Monday, February 11, 2008

Fayum Neolithic update Here's more on that whole big Neolithic site linked to earlier. (this via the EEF) New stone age in Fayoum

At the site, known as Z-Basin, on the north shore of Lake Qaroun, an archaeological and geological team from University College of Los Angeles (UCLA) and Rijksuniversiteit Groningen (RUG) stumbled upon what is believed to be the most complete Neolithic settlement ever found in Fayoum. This discovery was made when the team was surveying the site to study fluctuations in the lake level which caused artefacts to be either covered with metres of sediment or dramatically displaced by erosion.

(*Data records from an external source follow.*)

# De Novo Triacylglycerol Biosynthesis TG(18:0/20:0/14:1(9Z)) (SMP0018329, PW019204)

Organism: Homo sapiens
Category: Metabolite Pathway / Metabolic

## Reactions and transport
1. NADH + Dihydroxyacetone phosphate + Hydrogen Ion => NAD + Glycerol 3-phosphate; enzyme: Glycerol-3-phosphate dehydrogenase [NAD(+)], cytoplasmic (GPD1)
2. Stearoyl-CoA + Glycerol 3-phosphate => Coenzyme A + LPA(18:0/0:0); enzyme: Glycerol-3-phosphate acyltransferase 1, mitochondrial (GPAM)
3. Eicosanoyl-CoA + LPA(18:0/0:0) => Coenzyme A + PA(18:0/20:0); enzyme: 1-acyl-sn-glycerol-3-phosphate acyltransferase alpha (AGPAT1)
4. PA(18:0/20:0) + Water => DG(18:0/20:0/0:0) + Phosphate; enzyme: Phosphatidate phosphatase LPIN1 (LPIN1)
5. Myristoleoyl-CoA + DG(18:0/20:0/0:0) => Coenzyme A + TG(18:0/20:0/14:1(9Z)); enzyme: Diacylglycerol O-acyltransferase 1 (DGAT1)

## Linked pathways
Glycolysis via Dihydroxyacetone phosphate

## Proteins
Glycerol-3-phosphate acyltransferase 1, mitochondrial (GPAM, Q9HCL2); Glycerol-3-phosphate dehydrogenase [NAD(+)], cytoplasmic (GPD1, P21695); 1-acyl-sn-glycerol-3-phosphate acyltransferase alpha (AGPAT1, Q99943); Diacylglycerol O-acyltransferase 1 (DGAT1, O75907); Phosphatidate phosphatase LPIN1 (LPIN1, Q14693)

## Metabolites
Coenzyme A; DG(18:0/20:0/0:0); Dihydroxyacetone phosphate; Eicosanoyl-CoA; Glycerol 3-phosphate; Hydrogen Ion; LPA(18:0/0:0); Myristoleoyl-CoA; NAD; NADH; PA(18:0/20:0); Phosphate; Stearoyl-CoA; TG(18:0/20:0/14:1(9Z)); Water

## Description
A triglyceride (TG, triacylglycerol, TAG, or triacylglyceride) is an ester derived from glycerol and three fatty acids. Triglycerides are the main constituents of body fat in humans and other animals, as well as vegetable fat. They are also present in the blood to enable the bidirectional transference of adipose fat and blood glucose from the liver, and are a major component of human skin oils. (Wikipedia) De novo biosynthesis of triglycerides is also known as the phosphatidic acid pathway, and it is mainly associated with the liver and adipose tissue. All membrane-localized enzymes are coloured dark green in the image. First, dihydroxyacetone phosphate (or glycerone phosphate) from glycolysis is used by the cytosolic enzyme glycerol-3-phosphate dehydrogenase [NAD(+)] to synthesize sn-glycerol 3-phosphate. Second, the mitochondrial outer membrane enzyme glycerol-3-phosphate acyltransferase esterifies an acyl-group to the sn-1 position of sn-glycerol 3-phosphate to form 1-acyl-sn-glycerol 3-phosphate (lysophosphatidic acid or LPA). The next three steps are localized to the endoplasmic reticulum membrane. The enzyme 1-acyl-sn-glycerol-3-phosphate acyltransferase converts LPA into phosphatidic acid (1,2-diacyl-sn-glycerol 3-phosphate) by esterifying an acyl-group to the sn-2 position of the glycerol backbone. Next, magnesium-dependent phosphatidate phosphatase catalyzes the conversion of phosphatidic acid into diacylglycerol. Last, the enzyme diacylglycerol O-acyltransferase synthesizes triacylglycerol from diacylglycerol and a fatty acyl-CoA.

## References
PMID 18238778, PMID 21873652, PMID 16214399, PMID 8944226, PMID 24549054, PMID 7772607, PMID 14702039, PMID 17974005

This site was previously excavated in 1925 by Gertund Caton-Thompson, who found several Neolithic remains. This time the magnetic survey revealed that the settlement was much larger than expected and that the area excavated by Thompson was only a fraction of the site.


Apparently, the earlier stories were conflating finds of Greco-Roman and Neolithic. I don't recall exactly the locations (don't have my references handy either), but either Caton-Thompson's Kom W and/or Kom K are located in Z Basin. This is one of the more major Neolithic sites in the Fayum and if C-T only excavated part of it, there could be significant stuff left to find.

There's been something of an odd dichotomy for the Neolithic in the Fayum. On the one hand, you've got some fairly substantial sites that C-T found, including grain silos and such that indicate a heavy reliance on agricultural products and silos that suggest a pretty good degree of sedentism. OTOH, Wenke's site in the southwest (see some summary here) seems a lot more reflective of mobile groups with a substantial reliance on wild flora and fauna and no structures at all. It's been something of a quandary how sedentary and dependent on domesticates the Neolithic Fayumis really were. If the Kom W/K site is really much larger it should provide a LOT more data.